From the listing below, copy only the lines running from the line that contains "Class: Metabolism > Biosynthesis" to the line that contains "- Pyruvate +", both included.

---- Data to examine

A KEGG organism pathway
Organism: Spirosoma sp. KCTC 42546 (Prokaryotes > Bacteria > Bacteroidota > Spirosoma)
Only part of this genome's gene assignments is listed here.

Interactions and regulation (reference wiring, genes placed by orthology):
* EXU85_05885 [nagZ]/EXU85_32995 [nagZ] indirectly inhibits EXU85_33080 [blaI].
* EXU85_33080 [blaI] represses expression of bla/EXU85_07195 [penP]/EXU85_07750 [penP].
* bla/EXU85_07195 [penP]/EXU85_07750 [penP] inhibits beta-Lactam antibiotics.
* beta-Lactam antibiotics inhibits EXU85_07705 [mrcA]/EXU85_22590 [mrcA], EXU85_07795 [mrdA], EXU85_03265 [ftsI] and the complex of EXU85_29000 [acrB] + EXU85_04385 [acrA]/EXU85_16005 [acrA] + EXU85_07640 [tolC]/EXU85_10290 [tolC].
* bla inhibits beta-Lactam antibiotics.

Genes:
* EXU85_05885: serine hydrolase [K01207; EC 3.2.1.52]
* EXU85_32995: serine hydrolase [K01207; EC 3.2.1.52]
* EXU85_33080: BlaI/MecI/CopY family transcriptional regulator [K02171]
* EXU85_04385: efflux RND transporter periplasmic adaptor subunit [K03585]
* EXU85_16005: efflux RND transporter periplasmic adaptor subunit [K03585]
* EXU85_03265: PASTA domain-containing protein [K03587; EC 3.4.16.4]
* EXU85_07705: penicillin-binding protein [K05366; EC 2.4.99.28, 3.4.16.4]
* EXU85_22590: penicillin-binding protein [K05366; EC 2.4.99.28, 3.4.16.4]
* EXU85_07795: peptidoglycan glycosyltransferase [K05515; EC 3.4.16.4]
* EXU85_07640: TolC family protein [K12340]
* EXU85_10290: TolC family protein [K12340]
* bla (EXU85_07185): class A beta-lactamase [K17836; EC 3.5.2.6]
* EXU85_07195: serine hydrolase [K17836; EC 3.5.2.6]
* EXU85_07750: serine hydrolase [K17836; EC 3.5.2.6]
* bla (EXU85_17885): class A beta-lactamase, subclass A2 [K17836; EC 3.5.2.6]
* bla (EXU85_23955): class A beta-lactamase [K17836; EC 3.5.2.6]
* bla (EXU85_03030): BlaB/IND/MUS family subclass B1 metallo-beta-lactamase [K17837; EC 3.5.2.6]
* bla (EXU85_24035): subclass B1 metallo-beta-lactamase [K17837; EC 3.5.2.6]
* EXU85_29000: efflux RND transporter permease subunit [K18138]

This pathway is beta-Lactam resistance - Spirosoma sp. KCTC 42546.
KEGG pathway spik01501
Class: Human Diseases > Drug resistance: antimicrobial

The beta-lactam antibiotics are the most widely used group of antibiotics, which exert their effect by interfering with the structural crosslinking of peptidoglycans in bacterial cell walls. Over the past decades, a rapid increase in the number of beta-lactam-resistant clinical isolates is observed. Bacterial resistance to beta-lactam antibiotics can be achieved by any of the following strategies: producing inactivating enzymes called beta-lactamases, altering the beta-lactam targets of penicillin-binding proteins (PBPs), reducing transport of beta-lactams into the periplasmic space via changes in porins, and using the mechanisms for exclusion of beta-lactams by way of efflux pumps. Resistance may result from intrinsic properties of organisms, through gene mutations, and through plasmid- and transposon-specified genes.

Modules complete in this genome:
* beta-Lactam resistance, Bla system (M00627)
Pathway: Monobactam biosynthesis - Dyella thiooxydans
KEGG pathway dtx00261
Organism: Dyella thiooxydans (Prokaryotes > Bacteria > other Gammaproteobacteria > Dyella)
Class: Metabolism > Biosynthesis of other secondary metabolites

[Reactions]
- L-Aspartate => 4-Phospho-L-aspartate. ATP + L-Aspartate <=> ADP + 4-Phospho-L-aspartate (R00480, EC 2.7.2.4). Catalysed by bifunctional diaminopimelate decarboxylase / aspartate kinase: ATSB10_38160.
- Sulfate => Adenylyl sulfate. ATP + Sulfate <=> Diphosphate + Adenylyl sulfate (R00529, EC 2.7.7.4). Catalysed by bifunctional enzyme CysN/CysC: ATSB10_35770; sulfate adenylyltransferase subunit 2: ATSB10_31980, ATSB10_35760.
- Pyruvate + L-Aspartate 4-semialdehyde => (2S,4S)-4-Hydroxy-2,3,4,5-tetrahydrodipicolinate. L-Aspartate 4-semialdehyde + Pyruvate <=> (2S,4S)-4-Hydroxy-2,3,4,5-tetrahydrodipicolinate + H2O (R10147, EC 4.3.3.7). Catalysed by 4-hydroxy-tetrahydrodipicolinate synthase: ATSB10_12430.
- (2S,4S)-4-Hydroxy-2,3,4,5-tetrahydrodipicolinate => 2,3,4,5-Tetrahydrodipicolinate. 2,3,4,5-Tetrahydrodipicolinate + NAD+ + H2O <=> (2S,4S)-4-Hydroxy-2,3,4,5-tetrahydrodipicolinate + NADH + H+ (R04198, EC 1.17.1.8). Catalysed by 4-hydroxy-tetrahydrodipicolinate reductase: ATSB10_11320.
- (2S,4S)-4-Hydroxy-2,3,4,5-tetrahydrodipicolinate => 2,3,4,5-Tetrahydrodipicolinate. 2,3,4,5-Tetrahydrodipicolinate + NADP+ + H2O <=> (2S,4S)-4-Hydroxy-2,3,4,5-tetrahydrodipicolinate + NADPH + H+ (R04199, EC 1.17.1.8). Catalysed by 4-hydroxy-tetrahydrodipicolinate reductase: ATSB10_11320.

[Other genes on the map]
- ATSB10_03330: semialdehyde dehydrogenase [K00133; EC 1.2.1.11]
Organism: Solanum tuberosum
Source: MapMan bin assignment (PLAZA 5.0)

Ring Complex (6):
LOC102582533, PGSC0003DMG400031813, LOC102592969, LOC102583102, LOC102593245, LOC102593206

Augmin Ring Complex recruiting complex (8):
LOC102605936 LOC102604282 LOC102588601 PGSC0003DMG400020227 LOC102602734 LOC102596321 LOC102598205 LOC102595534

CCT-interacting folding cofactor (1):
LOC102594865

MapMan bin: Cytoskeleton organisation > microtubular network > microtubule Tubulin heterodimer formation
Identifier: 20.1.2
Parent terms: is a Cytoskeleton organisation > microtubular network
Child terms with annotated genes: Cytoskeleton organisation > microtubular network > microtubule Tubulin heterodimer formation > gamma-Tubulin Ring Complex (gamma-TuRC) (6); Cytoskeleton organisation > microtubular network > microtubule Tubulin heterodimer formation > Augmin gamma-Tubulin Ring Complex recruiting complex (8); Cytoskeleton organisation > microtubular network > microtubule Tubulin heterodimer formation > CCT-interacting tubulin folding cofactor (PLP3) (1)
A KEGG organism pathway
Organism: Salmonella sp. SSDFZ69 (Prokaryotes > Bacteria > Enterobacteria > Salmonella)

Reactions
* Palmitoyl-CoA => Hexadecanoic acid. Palmitoyl-CoA + H2O <=> CoA + Hexadecanoic acid (R01274, EC 3.1.2.2, 3.1.2.20, 3.1.2.-). Catalysed by acyl-CoA thioesterase I: EOS98_16565; acyl-CoA thioesterase II: EOS98_16780; acyl-CoA thioesterase: yciA (EOS98_10570).

The pathway described above: Biosynthesis of unsaturated fatty acids - Salmonella sp. SSDFZ69
KEGG pathway salz01040
Class: Metabolism > Lipid metabolism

--------

**Result:**
Class: Metabolism > Biosynthesis of other secondary metabolites

[Reactions]
- L-Aspartate => 4-Phospho-L-aspartate. ATP + L-Aspartate <=> ADP + 4-Phospho-L-aspartate (R00480, EC 2.7.2.4). Catalysed by bifunctional diaminopimelate decarboxylase / aspartate kinase: ATSB10_38160.
- Sulfate => Adenylyl sulfate. ATP + Sulfate <=> Diphosphate + Adenylyl sulfate (R00529, EC 2.7.7.4). Catalysed by bifunctional enzyme CysN/CysC: ATSB10_35770; sulfate adenylyltransferase subunit 2: ATSB10_31980, ATSB10_35760.
- Pyruvate + L-Aspartate 4-semialdehyde => (2S,4S)-4-Hydroxy-2,3,4,5-tetrahydrodipicolinate. L-Aspartate 4-semialdehyde + Pyruvate <=> (2S,4S)-4-Hydroxy-2,3,4,5-tetrahydrodipicolinate + H2O (R10147, EC 4.3.3.7). Catalysed by 4-hydroxy-tetrahydrodipicolinate synthase: ATSB10_12430.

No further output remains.